World War II. The crew – including Matthew McConaughey in his “young star”
phase, Harvey Keitel in his “Harvey Keitel” phase, and Jon Bon Jovi in his
perpetual “can’t act” phase - of the submarine of Lt. Cmdr. Mike Dahlgren (Bill
Paxton) is sent on a top secret surprise mission to use a lucky opportunity to
grab an Enigma Machine from a German U-Boot.

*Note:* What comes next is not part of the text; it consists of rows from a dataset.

# Osteoprotegerin complex
Organism: Homo sapiens
Complex Portal accession: CPX-4663
Also called: Tumor necrosis factor receptor superfamily member 11B complex; Osteoprotegerin dimer; OPG; OPT; OCIF; Osteoclastogenesis inhibitory factor complex
Assembly: Homodimer

A soluble decoy receptor for osteoclastogenic cytokine TNFSF11/RANKL (O14788). Binding of osteoprotegerin to cytokine TNFSF11 prevents the cytokine from binding its receptor TNFRSF11A/RANK (Q9Y6Q6) and thus inhibits osteoclastogenesis. Bone homeostasis seems to depend on the local ratio between cytokine and decoy receptor. Osteoprotegerin may also play a role in preventing arterial calcification. Plays some as yet to-be-defined role in mammary gland physiology and hormone-driven epithelial proliferation during pregnancy and may act as a protective factor in bone microenvironment by preventing breast cancer-induced bone loss and reducing intra-osseous tumour growth. Also possible decoy receptor for pro-apoptotic cytokine TNFSF10/TRAIL (P50591) which competes with TNFSF11 and releases the inhibition of osteoclastogenesis. In vitro, binding affinity is 500x higher for TNFSF11 than TNFSF10. Binding of osteoprotegerin to TNFSF10 appears to contribute to tumour growth of breast cancer cells and progression at the primary tumour site.

Properties: Monomeric TNFRSF11B can form both a Cys-400 disulfide-linked covalent dimer and a heparan-sulfate (HS)-induced non-covalent dimer. The covalent dimer involves intermolecular hydrophobic interactions located in Death Domain 1 (DD1) and its tail domain. The HS-induced dimer involves both electrostatic interactions between HS and its DD2 and tail domains, and intermolecular hydrophobic interactions located in its DD1 and tail domains. Binding to its ligand TNFSF11/RANKL via cysteine-rich domains CRD2 and CRD3 enhances dimerisation in CRD2, DD1 and its tail domains. MW approximately 120 kD

Gene Ontology: extracellular region (GO:0005576); negative regulation of osteoclast differentiation (GO:0045671); receptor decoy activity (GO:0140319); heparin binding (GO:0008201); tumor necrosis factor receptor superfamily binding (GO:0032813); receptor complex (GO:0043235)

Components:
TNFRSF11B (Tumor necrosis factor receptor superfamily member 11B, UniProt O00300), 2 copies

Ligands: Heparan sulfate (CHEBI:142520); P50591 (TNFSF10, Tumor necrosis factor ligand superfamily member 10)
Disease: Juvenile Paget disease [MONDO:0009394]: a very rare form of Paget disease of the bone characterized by a general increase in bone turnover with increased bone resorption and deposition, resulting in cortical and trabecular thickening, and clinically presenting as progressive skeletal deformities, growth impairment, fractures, vertebral collapse, skull enlargement and sensorineural hearing loss.; Breast cancer [MONDO:0007254]: a primary or metastatic malignant neoplasm involving the breast. The vast majority of cases are carcinomas arising from the breast parenchyma or the nipple. Malignant breast neoplasms occur more frequently in females than in males.; Osteoporosis [EFO:0003882]: a condition of reduced bone mass, with decreased cortical thickness and a decrease in the number and size of the trabeculae of cancellous bone (but normal chemical composition), resulting in increased fracture incidence. Osteoporosis is classified as primary (Type 1, postmenopausal osteoporosis; Type 2, age-associated osteoporosis; and idiopathic, which can affect juveniles, premenopausal women, and middle-aged men) and secondary osteoporosis (which results from an identifiable cause of bone mass loss).
Evidence: biological system reconstruction evidence based on inference from background scientific knowledge used in manual assertion (ECO:0005547)
References: PMID 9603945, PMID 22664871, PMID 10952716, PMID 23039992, PMID 30254073, PMID 27697839, PMID 30621730, PMID 9168977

Things do of course become more complicated than that, and soon the US
submarine is destroyed and most of its crew killed, with only a handful of men
under the command of XO McConaughey alive on a German U-Boot that has seen
better days. More tense complications do of course ensue during the attempt to
get the Enigma Machine in allied hands.
This is the other diamond in the otherwise naff crown of director Jonathan
Mostow, standing at eye level to his pretty damn great Breakdown. In
fact, his two good films are so good, I can’t help but think the director must
have been exceedingly unlucky with outside forces on his other projects, for the
kind of talent for suspense and tense action his two excellent films demonstrate
can’t have been a fluke. Obviously, the script Mostow’s working from is of
dubious historical authenticity (if you want to know about the actual way Enigma
was cracked, Wikipedia and a bunch of sources mentioning many people from exotic
countries like Poland, France, and the UK this film has never heard about apart
from a tiny mention once the plot is over beckon), and its characters are cut
from very typical genre movie cloth.
However, the script does know how to make its shorthand characters just
lively enough for an audience to care about their fate, and provides the damn
great cast many a good opportunity to sweat and stare dramatically without the
plot ever getting bogged down in melodramatics. Instead, things always feel
tight, tense and teetering on the edge of catastrophe, Mostow using all tricks
of the thriller-style war movie to do a very classic thing: dragging his
audience to the edge of their seats. It does help here that the film, despite
its historical inauthenticity, is the kind of war adventure that very well knows
that war isn’t actually an adventure, so this isn’t only showing heroic
pursuits, but men following these pursuits while in desperate fear for their
lives, everybody quickly coming to the edge of their respective breaking points.
Which, obviously, enhances the tension Mostow creates through masterful staging
and editing of the suspense quite a bit.